Transport [c, vm] in Saccharomyces cerevisiae S288C
Subsystem of Model Exported from COBRA Toolbox (hongzhonglu/yeast_GEM_multi_omics_analysis), a genome-scale metabolic model of Saccharomyces cerevisiae S288C. It holds 14 reactions and 1 gene.

- H2O (s_0803) <=> H2O (s_2976) in the cytoplasm. H2O transport, cytoplasm-vacuolar membrane, no gene assigned.
- phosphate (s_1322) <=> phosphate (s_2977) in the cytoplasm. phosphate transport, cytoplasm-vacuolar membrane, encoded by PHO91 [YNR013C].
- H+ (s_0794) <=> H+ (s_3164) in the cytoplasm. H+ transport, cytoplasm-vacuolar membrane, no gene assigned.
- ATP (s_0434) <=> ATP (s_3341) in the cytoplasm. ATP transport, cytoplasm-vacuolar membrane, no gene assigned.
- ADP (s_0394) <=> ADP (s_3342) in the cytoplasm. ADP transport, cytoplasm-vacuolar membrane, no gene assigned.
- CO2 (s_0456) <=> CO2 (s_3165) in the cytoplasm. carbon dioxide transport, cytoplasm-vacuolar membrane, no gene assigned.
- 1-phosphatidyl-1D-myo-inositol 3,5-bisphosphate (1-16:0, 2-16:1) (s_3416) <=> 1-phosphatidyl-1D-myo-inositol 3,5-bisphosphate (1-16:0, 2-16:1) (s_3600) in the cytoplasm. 1-phosphatidyl-1D-myo-inositol 3,5-bisphosphate (1-16:0, 2-16:1) transport, vacuolar membrane-cytoplasm, no gene assigned.
- 1-phosphatidyl-1D-myo-inositol 3,5-bisphosphate (1-16:1, 2-16:1) (s_3417) <=> 1-phosphatidyl-1D-myo-inositol 3,5-bisphosphate (1-16:1, 2-16:1) (s_3601) in the cytoplasm. 1-phosphatidyl-1D-myo-inositol 3,5-bisphosphate (1-16:1, 2-16:1) transport, vacuolar membrane-cytoplasm, no gene assigned.
- 1-phosphatidyl-1D-myo-inositol 3,5-bisphosphate (1-18:0, 2-16:1) (s_3418) <=> 1-phosphatidyl-1D-myo-inositol 3,5-bisphosphate (1-18:0, 2-16:1) (s_3602) in the cytoplasm. 1-phosphatidyl-1D-myo-inositol 3,5-bisphosphate (1-18:0, 2-16:1) transport, vacuolar membrane-cytoplasm, no gene assigned.
- 1-phosphatidyl-1D-myo-inositol 3,5-bisphosphate (1-18:1, 2-16:1) (s_3419) <=> 1-phosphatidyl-1D-myo-inositol 3,5-bisphosphate (1-18:1, 2-16:1) (s_3603) in the cytoplasm. 1-phosphatidyl-1D-myo-inositol 3,5-bisphosphate (1-18:1, 2-16:1) transport, vacuolar membrane-cytoplasm, no gene assigned.
- 1-phosphatidyl-1D-myo-inositol 3,5-bisphosphate (1-16:0, 2-18:1) (s_3420) <=> 1-phosphatidyl-1D-myo-inositol 3,5-bisphosphate (1-16:0, 2-18:1) (s_3604) in the cytoplasm. 1-phosphatidyl-1D-myo-inositol 3,5-bisphosphate (1-16:0, 2-18:1) transport, vacuolar membrane-cytoplasm, no gene assigned.
- 1-phosphatidyl-1D-myo-inositol 3,5-bisphosphate (1-16:1, 2-18:1) (s_3421) <=> 1-phosphatidyl-1D-myo-inositol 3,5-bisphosphate (1-16:1, 2-18:1) (s_3605) in the cytoplasm. 1-phosphatidyl-1D-myo-inositol 3,5-bisphosphate (1-16:1, 2-18:1) transport, vacuolar membrane-cytoplasm, no gene assigned.
- 1-phosphatidyl-1D-myo-inositol 3,5-bisphosphate (1-18:0, 2-18:1) (s_3422) <=> 1-phosphatidyl-1D-myo-inositol 3,5-bisphosphate (1-18:0, 2-18:1) (s_3606) in the cytoplasm. 1-phosphatidyl-1D-myo-inositol 3,5-bisphosphate (1-18:0, 2-18:1) transport, vacuolar membrane-cytoplasm, no gene assigned.
- 1-phosphatidyl-1D-myo-inositol 3,5-bisphosphate (1-18:1, 2-18:1) (s_3423) <=> 1-phosphatidyl-1D-myo-inositol 3,5-bisphosphate (1-18:1, 2-18:1) (s_3607) in the cytoplasm. 1-phosphatidyl-1D-myo-inositol 3,5-bisphosphate (1-18:1, 2-18:1) transport, vacuolar membrane-cytoplasm, no gene assigned.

═══

The task: In the records above, find each line that mentions the string "Saccharomyces", then copy it.

Answer section:
Transport [c, vm] in Saccharomyces cerevisiae S288C
Subsystem of Model Exported from COBRA Toolbox (hongzhonglu/yeast_GEM_multi_omics_analysis), a genome-scale metabolic model of Saccharomyces cerevisiae S288C. It holds 14 reactions and 1 gene.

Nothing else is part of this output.